Zum Beispiel mag ich Mieze Bauschulte
WEIL ich niemanden kenne, der seinen Führerschein schon so lange hat: seit 1939. Einparken hat sie damals nicht gelernt, dafür gab es zuwenig Autos, aber sie fährt - solange es hell ist - immer noch Auto, und das mit dem Einparken klappt im Allgemeinen immer noch, nur manchmal nimmt sie ein bißchen Buschwerk mit, aber das macht dem Auto nichts, sagt sie, sowas ist das alles schon gewohnt.
WEIL sie Mieze genannt wird, und ich muß unbedingt mal herausfinden warum, vielleicht einfach deswegen, weil der Name so gut paßt, weil sie tatsächlich manchmal wie eine freundliche, altersweise Großkatze wirkt, die immer ein verbindliches Lächeln auf den Lippen hat, egal wie erschöpft sie gerade ist.

Letzte Woche habe ich von Gustave Flaubert endlich die Drei Erzählungen gelesen, eines von diesen Büchern, die man eigentlich schon längst gelesen haben wollte. Am beeindruckensten ist wohl die Geschichte der Dienstmagd Felicité (das heißt Glück), die Flaubert in Ein schlichtes Herz erzählt. Sinnigerweise ist diese einfache und eigentlich ihr Leben lang einsame Frau tatsächlich auf eine traurige Weise glücklich: weil sie sehr katholisch ist und alles glaubt, was man ihr über Heiligenlegenden, die Mutter Gottes und das Mysterium der Kommunion erzählt. Das ihr Glaube nur eine traurige Illusion ist, zeigt Flaubert durch ein bedrückendes Bild: ihr ganzes Leben lang liebt Felicité einen grünen Papagei, erst als lebendiges Tier, später ausgestopft, und je älter sie wird, um so mehr überträgt sie ihre Verehrung der Mutter Gottes auf den ausgestopften grünen Vogel, und als sie am Ende stirbt, sieht sie einen riesigen grüne Papagei mit ausgebreiteten Flügeln, der ihre Seele aufzunehmen scheint, und das tieftraurige daran ist, das diese Illusion sie tröstet.

Hoffnung!
In der ZEIT stand, warum die Zeit schneller vergeht, je älter man wird: das soll in erster Linie gar nicht daran liegen, daß die relative Länge einer Zeitspanne im Vergleich zur Gesamtlänge des bisherigen Lebens geringer wird (also ein Jahr für einen Dreijährigen ein Drittel seines Lebens ausmacht, für einen Dreißigjährigen nur noch ein Dreißigstel etc.), sondern: je monoter das Leben wird, um so weniger Zeitverlauf verbucht das Gehirn, 365 gleiche Tage werden nur wie ein Tag gespeichert, und dann vergeht die ZEIT natürlich schneller.
Also: mehr Abwechslung ins Leben bringen, öfter mal neue Herausforderungen, und das Leben wirkt viel länger.

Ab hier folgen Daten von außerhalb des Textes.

## Lysine biosynthesis, succinyl-DAP pathway, aspartate => lysine (module M00016, complete in this genome)
1) L-Aspartate <=> 4-Phospho-L-aspartate. ATP + L-Aspartate <=> ADP + 4-Phospho-L-aspartate (R00480, EC 2.7.2.4). Catalysed by aspartate kinase: LRP31_08060.
2) 4-Phospho-L-aspartate <=> L-Aspartate 4-semialdehyde. L-Aspartate 4-semialdehyde + Orthophosphate + NADP+ <=> 4-Phospho-L-aspartate + NADPH + H+ (R02291, EC 1.2.1.11). Catalysed by aspartate-semialdehyde dehydrogenase: LRP31_04235.
3) L-Aspartate 4-semialdehyde <=> (2S,4S)-4-Hydroxy-2,3,4,5-tetrahydrodipicolinate. L-Aspartate 4-semialdehyde + Pyruvate <=> (2S,4S)-4-Hydroxy-2,3,4,5-tetrahydrodipicolinate + H2O (R10147, EC 4.3.3.7). Catalysed by 4-hydroxy-tetrahydrodipicolinate synthase: LRP31_07225, LRP31_15375, LRP31_17855, dapA (LRP31_26480), LRP31_27160, LRP31_30590.
4) (2S,4S)-4-Hydroxy-2,3,4,5-tetrahydrodipicolinate <=> 2,3,4,5-Tetrahydrodipicolinate. 2,3,4,5-Tetrahydrodipicolinate + NAD+ + H2O <=> (2S,4S)-4-Hydroxy-2,3,4,5-tetrahydrodipicolinate + NADH + H+ (R04198, EC 1.17.1.8). Catalysed by 4-hydroxy-tetrahydrodipicolinate reductase: dapB (LRP31_03655), dapB (LRP31_22065). Alternatively: 2,3,4,5-Tetrahydrodipicolinate + NADP+ + H2O <=> (2S,4S)-4-Hydroxy-2,3,4,5-tetrahydrodipicolinate + NADPH + H+ (R04199, EC 1.17.1.8). Catalysed by 4-hydroxy-tetrahydrodipicolinate reductase: dapB.
5) 2,3,4,5-Tetrahydrodipicolinate <=> N-Succinyl-2-L-amino-6-oxoheptanedioate. Succinyl-CoA + 2,3,4,5-Tetrahydrodipicolinate + H2O <=> CoA + N-Succinyl-2-L-amino-6-oxoheptanedioate (R04365, EC 2.3.1.117). Catalysed by 2,3,4,5-tetrahydropyridine-2,6-dicarboxylate N-succinyltransferase: dapD (LRP31_02505).
6) N-Succinyl-2-L-amino-6-oxoheptanedioate <=> N-Succinyl-LL-2,6-diaminoheptanedioate. N-Succinyl-LL-2,6-diaminoheptanedioate + 2-Oxoglutarate <=> N-Succinyl-2-L-amino-6-oxoheptanedioate + L-Glutamate (R04475, EC 2.6.1.17). Catalysed by acetylornithine/N-succinyldiaminopimelate aminotransferase: LRP31_32270.
7) N-Succinyl-LL-2,6-diaminoheptanedioate <=> LL-2,6-Diaminoheptanedioate. N-Succinyl-LL-2,6-diaminoheptanedioate + H2O <=> Succinate + LL-2,6-Diaminoheptanedioate (R02734, EC 3.5.1.18). Catalysed by succinyl-diaminopimelate desuccinylase: dapE (LRP31_02525), LRP31_18365.
8) LL-2,6-Diaminoheptanedioate <=> meso-2,6-Diaminoheptanedioate (R02735, EC 5.1.1.7). Catalysed by diaminopimelate epimerase: dapF (LRP31_04430).
9) meso-2,6-Diaminoheptanedioate <=> L-Lysine. meso-2,6-Diaminoheptanedioate <=> L-Lysine + CO2 (R00451, EC 4.1.1.20). Catalysed by diaminopimelate decarboxylase: lysA (LRP31_07780).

Und man hat mehr, worüber man im Weblog schreiben kann.
Und noch was macht Hoffnung: im Alter nimmt die Leistungsfähigkeit des Gehirn gar nicht ab, das soll nur eine selffullfillment prophecy sein: weil man davon ausgeht, im Alter nicht mehr soviel lernen zu können, wagt man sich an weniger Herausforderungen und wenn, dann häufig weniger optimistisch und motiviert. Und dann lernt man natürlich weniger effektiv, obwohl die Fähigkeit, zum Beispiel Sprachen oder Instrumente zu erlernen, immer noch vorhanden ist.